### What you are asked to do
Which lines of the entries below include "predicted"? List them all.
── Data to process ──
Vancomycin resistance - Nitrospirillum viridazoti
KEGG pathway nao01502
Organism: Nitrospirillum viridazoti (Prokaryotes > Bacteria > Alphaproteobacteria > Nitrospirillum)
Class: Human Diseases > Drug resistance: antimicrobial

Genes:
* Y958_00100: D-alanyl-D-alanine dipeptidase [K08641; EC 3.4.13.22]
* Y958_10030: D-alanine--D-alanine ligase [K01921; EC 6.3.2.4]
* alr (Y958_16995): alanine racemase [K01775; EC 5.1.1.1]
* Y958_09995: UDP-N-acetylmuramoylalanyl-D-glutamyl-2,6-diaminopimelate--D-alanyl-D-alanine ligase [K01929; EC 6.3.2.10]
* Y958_10000: phospho-N-acetylmuramoyl-pentapeptide-transferase [K01000; EC 2.7.8.13]
* murG (Y958_10015): undecaprenyldiphospho-muramoylpentapeptide beta-N-acetylglucosaminyltransferase [K02563; EC 2.4.1.227]
CAMK1: predicted functional interactions
Reactome functional interaction network. Organism: Homo sapiens.

CAMK1 has a predicted functional interaction (classifier score) with CAMK1D (0.97), CAMK1G (0.95), CSNK1G1 (0.91), CSNK1G2 (0.88), HDAC4 (0.94), HDAC5 (0.89), HUNK (0.92), MAP3K14 (0.88), MARK2 (0.93), PNCK (0.90), PTPN6 (0.91).
Pentose and glucuronate interconversions in Cucumis sativus
Subsystem of Path2Models BMID000000142512, a genome-scale metabolic model of Cucumis sativus. It holds 9 reactions and 50 genes.
The model assigns no subsystems; reactions are grouped by the KEGG pathway of their KEGG reaction. Arrows are two-way because the pipeline did not curate directions.

1. D-Ribulose-5-phosphate 3-epimerase (MNXR4653_i), EC 5.1.3.1
   D-xylulose 5-phosphate(2-) <-> D-ribulose 5-phosphate(2-)  (intracellular)
   Genes: LOC101209273 or LOC101219871 or 101232097

2. ATP:D-xylulose 5-phosphotransferase (MNXR35620_i), EC 2.7.1.17
   H(+) + D-xylulose 5-phosphate(2-) + ADP <-> ATP + D-Xylulose  (intracellular)
   Genes: 101226303

3. D-xylose aldose-ketose-isomerase (MNXR32596_i), EC 5.3.1.5
   D-xylose <-> D-Xylulose  (intracellular)
   Genes: LOC101209640

4. UTP:alpha-D-glucose-1-phosphate uridylyltransferase (MNXR37123_i), EC 2.7.7.9
   H(+) + diphosphate(3-) + UDP-D-glucose(2-) <-> H(+) + UTP (3-) + alpha-D-glucose 1-phosphate(2-)  (intracellular)
   Genes: LOC101220298 or 101224092

5. UTP:1-phospho-alpha-D-glucuronate uridylyltransferase (MNXR5746_i), EC 2.7.7.44, 2.7.7.64
   H(+) + diphosphate(3-) + UDP-alpha-D-glucuronate(3-) <-> H(+) + 1-phosphonato-alpha-D-glucuronate(3-) + UTP (3-)  (intracellular)
   Genes: LOC101202798

6. UDP-glucose:NAD+ 6-oxidoreductase (MNXR24865_i), EC 1.1.1.22
   H2O + UDP-D-glucose(2-) + 2 NAD(+) <-> 3 H(+) + 2 NADH(2-) + UDP-alpha-D-glucuronate(3-)  (intracellular)
   Genes: LOC101206505 or LOC101222306

7. Pectin pectylhydrolase (MNXR35715_i), EC 3.1.1.11
   H2O + a pectin <-> methanol + Pectate  (intracellular)
   Genes: LOC101202977 or LOC101205321 or LOC101205339 or LOC101220540 or LOC101205557 or LOC101205575 or LOC101206112 or LOC101207185 or LOC101212388 or LOC101215800 or LOC101215864 or LOC101215894 or LOC101216377 or LOC101217414 or LOC101217552 or LOC101221923 or 101224261 or 101226431 or 101227054

8. (1->4)-alpha-D-galacturonan reducing-end-disaccharide-lyase (MNXR35714_i), EC 4.2.2.2, 4.2.2.9
   4-(4-deoxy-alpha-D-gluc-4-enuronosyl)-D-galacturonate + Pectate <-> Pectate  (intracellular)
   Genes: LOC101202789 or LOC101203012 or LOC101205739 or LOC101206497 or LOC101207204 or LOC101207535 or LOC101209736 or LOC101217103 or LOC101217580 or LOC101217834 or LOC101218188 or LOC101218812 or LOC101219724 or 101227418 or 101230544 or 101232048

9. 2,5-dioxopentanoate:NADP+ 5-oxidoreductase (MNXR5727_i), EC 1.2.1.-, 1.2.1.26, 1.2.1.3
   H2O + NADP(+) + 2,5-dioxopentanoate <-> 2 H(+) + 2-oxoglutarate + NADPH  (intracellular)
   Genes: LOC101209430 or LOC101219329 or LOC101221321 or 101224178 or 101224400
β-carotene biosynthesis

Organism: Zea mays Ki3
Source: MaizeGDB_E2P2_Ki3 E2P2 pathway table (computationally predicted pathway/genome database)

Steps:
1. all-trans-lycopene => γ-carotene (EC 5.5.1.19; RXN1F-150)
   no enzyme is linked to this step in the database
2. γ-carotene => β-carotene (EC 5.5.1.19; RXN1F-151)
   enzyme: lycopene beta-cyclase, encoded by Zm00029ab185370, Zm00029ab243530

Genes (2): Zm00029ab185370, Zm00029ab243530

Identifier: PWY-5943
Pathway class: C40 Carotenoid Biosynthesis
Evidence in the reference record: computational, experimental
References: PMID 9391170

Summary (from the reference record of this pathway):
General information: Carotenoids with cyclic ends are integral constituents of plants, algae and cyanobacteria photosynthetic reaction centers. Animals, including humans, cannot synthesize carotenoids, although they are an essential source of retinoids and vitamin A. These isoprenoids pigments are lipid-soluble and are involved in a variety of functions including: protection against photooxidative stress through energy-dissipation of excess light absorbed by the antenna pigments; light-harvest for photosynthesis; the prominent lutein, as well as zeaxanthin, are involved in the reduction of cataract and macular degeneration; others are exploited as coloring agents in flowers and fruits to attract pollinators (and in industry as food colorant) and agents of seed dispersal; finally they are precursors for the plant growth hormone abscisic acid and vitamin A (for a succinct review of the applications of carotenoids, see [PMID 15012246]). Carotenoids are C40 isoprenoids which consist of eight isoprene units and can be divided in two major groups: carotene and xanthophylls. Carotenes are linear or cyclized hydrocarbons such as lycopene, α-carotene and β-carotene. Xanthophylls are oxygenated derivatives (epoxy, keto or hydroxyl groups) of carotenes; for example: lutein, zeaxanthin. The carotenoid composition varies from species to species; the concentration and composition of xanthophylls are affected by light intensity and the accumulation of specific carotenoids in fruit and flower chromoplasts is a highly, developmentally regulated process [PMID 12232210, 8485401]. Important carotenoids variations are observed during fruit ripening (for review, see [PMID 10205893]). Higher plant chloroplasts typically accumulate lutein, β-carotene, violaxanthin and neoxanthin in the thylakoid membrane-bound photosystems [PMID 1885603]. β-Carotene is generally found in the reaction center where it plays a critical photoprotective role by quenching triplet chlorophyll and singlet oxygen, and can undergo rapid degradation during photooxidation. Adjacent to the reaction centers, in the core complex proteins, β-carotene and lutein can be found [PMID 1885603, 8444169]. Finally, the surrounding antenna complexes contain xanthophylls (lutein, violaxanthin and neoxanthin) [PMID 1885603, 8444169]. In the chromoplasts of ripening fruits and flower petals, and in the chloroplasts of senescing leaves, the carotenoids are found in membranes or in oil bodies or other structures within the stroma. This pathway: An important branch-point in the biosynthesis of carotenoids lies in the cyclization of the linear, pink all-trans-lycopene into carotenes with all-β-, all-ε- or mixed β and ε rings. The cyclization reactions are catalyzed by lycopene β- or ε-cyclases. These cyclases all share a conserved amino acid sequence signature and bind dinucleotides such as FAD and NADP [PMID 8837512], but otherwise share little resemblance. A single cyclization performed by a lycopene β-cyclase adds a β ring at one end, resulting in γ-carotene. A second cyclization at the other end produces all-trans-β-carotene.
───
### Worked solution
CAMK1: predicted functional interactions
CAMK1 has a predicted functional interaction (classifier score) with CAMK1D (0.97), CAMK1G (0.95), CSNK1G1 (0.91), CSNK1G2 (0.88), HDAC4 (0.94), HDAC5 (0.89), HUNK (0.92), MAP3K14 (0.88), MARK2 (0.93), PNCK (0.90), PTPN6 (0.91).
Source: MaizeGDB_E2P2_Ki3 E2P2 pathway table (computationally predicted pathway/genome database)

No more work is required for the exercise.